[[ Data shown, beginning ]]

Paper: PMC11348493
Source: Rummagene, which extracts columns of genes from supplementary tables. Genes are given as human symbols even where the study used another organism, and not in the table's order.

Column: RA-014-D4RA05437G.nxml--Mechanisms
Genes (6): C3, SET, C4A, C2, C5, ZHX2
Genes (22): ENO1, PFKL, GAPDH, HK2, PGK1, SLC2A1, ALDOA, TPI1, HK3, ALDOB, PGAM4, PFKM, GPI, PGAM1, PFKP, ENO2, LDHA, PKLR, PKM, HK1, ENO3, ALDOC
Column: MOL2-17-611-s005.xlsx-All-Unnamed_2
Caption: all cells in each cancer dataset separately. All gene signatures were listed in Table **S4**  Table S4. Gene set list for ssGSEA analysis  Click here for additional data file

Genes (29): IL6, CPB2, MMP1, SFTPC, MMP12, COL11A1, ABI3BP, CXCL13, CTHRC1, FCN3, SPP1, COL6A6, OGN, HHIP, CHRDL1, SFTPD, MAMDC2, WIF1, TNNC1, PCOLCE2, SFTPA2, COL10A1, CD36, S100A12, ADAMTS8, LPL, CXCL2, S100A2, GREM1
Column: MOL2-17-611-s005.xlsx-All-Unnamed_3
Caption: all cells in each cancer dataset separately. All gene signatures were listed in Table **S4**  Table S4. Gene set list for ssGSEA analysis  Click here for additional data file

Genes (200): SERPINE1, MCM7, ITGB5, ELN, COL16A1, GADD45B, IL32, CRLF1, FUCA1, GLIPR1, NOTCH2, IGFBP2, CD59, P3H1, SFRP4, NTM, IGFBP3, PPIB, PLOD1, TGFBR3, COL3A1, TNC, PCOLCE, IL6, FBN1, CXCL1, DKK1, EMP3, GAS1, MMP1, VCAN, VCAM1, MGP, EDIL3, FGF2, AREG, WNT5A, TPM4, COL11A1, CAPG, PCOLCE2, VEGFA, INHBA, FSTL3, NT5E, FSTL1, BMP1, LAMA1, FAP, NID2, CALD1, NNMT, CD44, SNTB1, MATN3, GPC1, MYL9, OXTR, IGFBP4, LGALS1, SAT1, COL1A2, ENO2, MFAP5, POSTN, PFN2, PTX3, DAB2, CCN2, FBLN2, MMP3, CXCL8, TNFRSF11B, PDLIM4, TIMP3, SPOCK1, FBN2, DST, LOXL2, CTHRC1, LOX, ACTA2, MYLK, LAMA3, DCN, TGFB1, HTRA1, GEM, APLP1, SGCB, MAGEE1, PLOD3, PRRX1, EFEMP2, COL6A3, LRRC15, ITGB1, LRP1, TAGLN, ITGB3, FERMT2, DPYSL3, LAMC2, PVR, CCN1, MSX1, PMEPA1, FOXC2, CDH11, COL4A1, TGM2, SLIT2, FBLN1, MMP14, THBS2, WIPF1, ECM1, PDGFRB, CXCL6, BDNF, MEST, LAMA2, ITGA2, PLAUR, ITGAV, FN1, FAS, SGCD, TPM1, FLNA, SDC1, TIMP1, SLIT3, COMP, FMOD, TPM2, BGN, LAMC1, RHOB, SPARC, CADM1, SGCG, GADD45A, IL15, COL12A1, MMP2, CDH6, ANPEP, COL8A2, TNFRSF12A, COL5A1, COL6A2, COLGALT1, SERPINH1, TFPI2, SCG2, GPX7, ITGA5, VIM, SNAI2, GJA1, PRSS2, GREM1, CALU, FZD8, COL7A1, LOXL1, COL1A1, SERPINE2, SLC6A8, THBS1, PLOD2, FBLN5, PMP22, SPP1, ADAM12, TNFAIP3, MATN2, MXRA5, PTHLH, ID2, CDH2, CAP2, QSOX1, LUM, COL4A2, SDC4, ABI3BP, THY1, COL5A2, SFRP1, BASP1, TGFBI, JUN, VEGFC, ECM2, RGS4, COPA, CXCL12, COL5A3
Column: MOL2-17-611-s005.xlsx-Epi-Unnamed_1
Caption: all cells in each cancer dataset separately. All gene signatures were listed in Table **S4**  Table S4. Gene set list for ssGSEA analysis  Click here for additional data file

Genes (12): CD34, ZSCAN4, CD44, MYC, POU5F1, ZFP42, ABCG2, SOX2, PROM1, KLF4, NANOG, CTNNB1
Column: MOL2-17-611-s005.xlsx-Epi-Machine_Learning_Identifies_Stemness_Features_Associated_with_Oncogenic_Dedifferentiation
Caption: all cells in each cancer dataset separately. All gene signatures were listed in Table **S4**  Table S4. Gene set list for ssGSEA analysis  Click here for additional data file

Genes (4): CD163, APOE, SELENOP, MAF
Column: MOL2-17-611-s005.xlsx-Mye-Unnamed_1
Caption: all cells in each cancer dataset separately. All gene signatures were listed in Table **S4**  Table S4. Gene set list for ssGSEA analysis  Click here for additional data file

Genes (19): HLA-DRB3, IDO1, CCR7, IRF1, FCGR1A, CXCL9, IL1A, CCL5, CD40, CXCL10, IRF5, HLA-DRA, KYNU, IL1B, CD86, IL6, CD80, CXCL11, HLA-DRB1
Column: MOL2-17-611-s005.xlsx-Mye-Single-Cell_Map_of_Diverse_Immune_Phenotypes_in_the_Breast_Tumor_Microenvironment
Caption: all cells in each cancer dataset separately. All gene signatures were listed in Table **S4**  Table S4. Gene set list for ssGSEA analysis  Click here for additional data file

Genes (44): VEGFA, CTSB, IL4R, MRC1, CCL18, TGFB1, CD163, FN1, ARG2, VTCN1, CCL20, CCL17, FASLG, LYVE1, PDCD1LG2, TGFB2, CCL13, CD200R1, CCL22, VEGFB, TNFSF8, MMP19, TNFSF12, IL10, CTSA, CD274, TGFB3, CCL4, MARCO, CLEC7A, CSF1R, CTSD, IL1RN, VEGFD, MMP9, IRF4, VEGFC, MSR1, ARG1, CD276, MMP14, EGF, CCL24, FCER2
Column: MOL2-17-611-s005.xlsx-Mye-Unnamed_3
Caption: all cells in each cancer dataset separately. All gene signatures were listed in Table **S4**  Table S4. Gene set list for ssGSEA analysis  Click here for additional data file

Genes (8): ADAM10, IL10, FASLG, TGFB1, CD274, CD47, CCL5, PTGER4
Column: MOL2-17-611-s005.xlsx-Mye-Unnamed_6
Caption: all cells in each cancer dataset separately. All gene signatures were listed in Table **S4**  Table S4. Gene set list for ssGSEA analysis  Click here for additional data file

Genes (5): GLUL, ABAT, GLUD2, ALDH18A1, OAT
Column: MOL2-17-611-s005.xlsx-Mye-Unnamed_7
Caption: all cells in each cancer dataset separately. All gene signatures were listed in Table **S4**  Table S4. Gene set list for ssGSEA analysis  Click here for additional data file

Genes (17): MSR1, CTSB, SLC40A1, CTSZ, CD163, TGFB1, MAF, APOE, CTSA, FUCA1, PLTP, IL10, CCL18, CD68, CTSL, GPNMB, CSF1R
Column: MOL2-17-611-s005.xlsx-Mye-Unnamed_8
Caption: all cells in each cancer dataset separately. All gene signatures were listed in Table **S4**  Table S4. Gene set list for ssGSEA analysis  Click here for additional data file

Genes (8): NRN1, ADAMTS6, GPNMB, SOAT2, NIBAN1, SPRY1, HAVCR2, GADD45B
Column: MOL2-17-611-s005.xlsx-T_cell-Unnamed_0
Caption: all cells in each cancer dataset separately. All gene signatures were listed in Table **S4**  Table S4. Gene set list for ssGSEA analysis  Click here for additional data file

Genes (13): KLRB1, NKG7, GZMA, KLRK1, GNLY, CTSW, IFNG, CST7, GZMB, PRF1, TNFSF10, KLRD1, GZMH
Column: MOL2-17-611-s005.xlsx-T_cell-Unnamed_1
Caption: all cells in each cancer dataset separately. All gene signatures were listed in Table **S4**  Table S4. Gene set list for ssGSEA analysis  Click here for additional data file

Genes (8): PDCD1, CTLA4, CD244, CD274, TIGIT, LAG3, HAVCR2, CD160
Column: MOL2-17-611-s005.xlsx-T_cell-Unnamed_2
Caption: all cells in each cancer dataset separately. All gene signatures were listed in Table **S4**  Table S4. Gene set list for ssGSEA analysis  Click here for additional data file

Genes (25): TNFRSF18, HLA-DRA, LAG3, BTLA, TNFRSF9, CD8B, GZMA, CD27, GZMB, CD8A, PRF1, CD3E, CCR7, CTLA4, LAMP1, CD69, TNFRSF4, CD40LG, EOMES, CD47, FASLG, IFNG, GNLY, IL2RA, ICOS
Column: MOL2-17-611-s005.xlsx-T_cell-Unnamed_3
Caption: all cells in each cancer dataset separately. All gene signatures were listed in Table **S4**  Table S4. Gene set list for ssGSEA analysis  Click here for additional data file

Genes (6): TNFRSF9, CD28, CD226, TNFRSF14, ICOS, TNFRSF25
Column: MOL2-17-611-s005.xlsx-T_cell-Unnamed_4
Caption: all cells in each cancer dataset separately. All gene signatures were listed in Table **S4**  Table S4. Gene set list for ssGSEA analysis  Click here for additional data file
Paper: PMC11882582
Source: Rummagene, which extracts columns of genes from supplementary tables. Genes are given as human symbols even where the study used another organism, and not in the table's order.

Column: fcell-13-1532491.nxml-TABLE_1-Molecules
Genes (7): POLD1, HHLA2, MMP2, CD226, KLRK1, VHL, SLC7A11
Paper: PMC12036348
Source: Rummagene, which extracts columns of genes from supplementary tables. Genes are given as human symbols even where the study used another organism, and not in the table's order.

Column: eajm-57-1-24559.nxml-Table_2-Gene; eajm-57-1-24559.nxml-Table_3-Genes
Genes (8): STAT3 IGFBP3 HIF1A VEGFA TIMP3 CX3CR1 BDNF SERPING1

[[ Data shown, end ]]

Starting at the line that has "Column: MOL2-17-611-s005.xlsx-Mye-Unnamed_7" and ending at the line that has "Column: MOL2-17-611-s005.xlsx-T_cell-Unnamed_4", please write out the lines above exactly, leaving out all others.

__Response area__:
Column: MOL2-17-611-s005.xlsx-Mye-Unnamed_7
Caption: all cells in each cancer dataset separately. All gene signatures were listed in Table **S4**  Table S4. Gene set list for ssGSEA analysis  Click here for additional data file

Genes (17): MSR1, CTSB, SLC40A1, CTSZ, CD163, TGFB1, MAF, APOE, CTSA, FUCA1, PLTP, IL10, CCL18, CD68, CTSL, GPNMB, CSF1R
Column: MOL2-17-611-s005.xlsx-Mye-Unnamed_8
Caption: all cells in each cancer dataset separately. All gene signatures were listed in Table **S4**  Table S4. Gene set list for ssGSEA analysis  Click here for additional data file

Genes (8): NRN1, ADAMTS6, GPNMB, SOAT2, NIBAN1, SPRY1, HAVCR2, GADD45B
Column: MOL2-17-611-s005.xlsx-T_cell-Unnamed_0
Caption: all cells in each cancer dataset separately. All gene signatures were listed in Table **S4**  Table S4. Gene set list for ssGSEA analysis  Click here for additional data file

Genes (13): KLRB1, NKG7, GZMA, KLRK1, GNLY, CTSW, IFNG, CST7, GZMB, PRF1, TNFSF10, KLRD1, GZMH
Column: MOL2-17-611-s005.xlsx-T_cell-Unnamed_1
Caption: all cells in each cancer dataset separately. All gene signatures were listed in Table **S4**  Table S4. Gene set list for ssGSEA analysis  Click here for additional data file

Genes (8): PDCD1, CTLA4, CD244, CD274, TIGIT, LAG3, HAVCR2, CD160
Column: MOL2-17-611-s005.xlsx-T_cell-Unnamed_2
Caption: all cells in each cancer dataset separately. All gene signatures were listed in Table **S4**  Table S4. Gene set list for ssGSEA analysis  Click here for additional data file

Genes (25): TNFRSF18, HLA-DRA, LAG3, BTLA, TNFRSF9, CD8B, GZMA, CD27, GZMB, CD8A, PRF1, CD3E, CCR7, CTLA4, LAMP1, CD69, TNFRSF4, CD40LG, EOMES, CD47, FASLG, IFNG, GNLY, IL2RA, ICOS
Column: MOL2-17-611-s005.xlsx-T_cell-Unnamed_3
Caption: all cells in each cancer dataset separately. All gene signatures were listed in Table **S4**  Table S4. Gene set list for ssGSEA analysis  Click here for additional data file

Genes (6): TNFRSF9, CD28, CD226, TNFRSF14, ICOS, TNFRSF25
Column: MOL2-17-611-s005.xlsx-T_cell-Unnamed_4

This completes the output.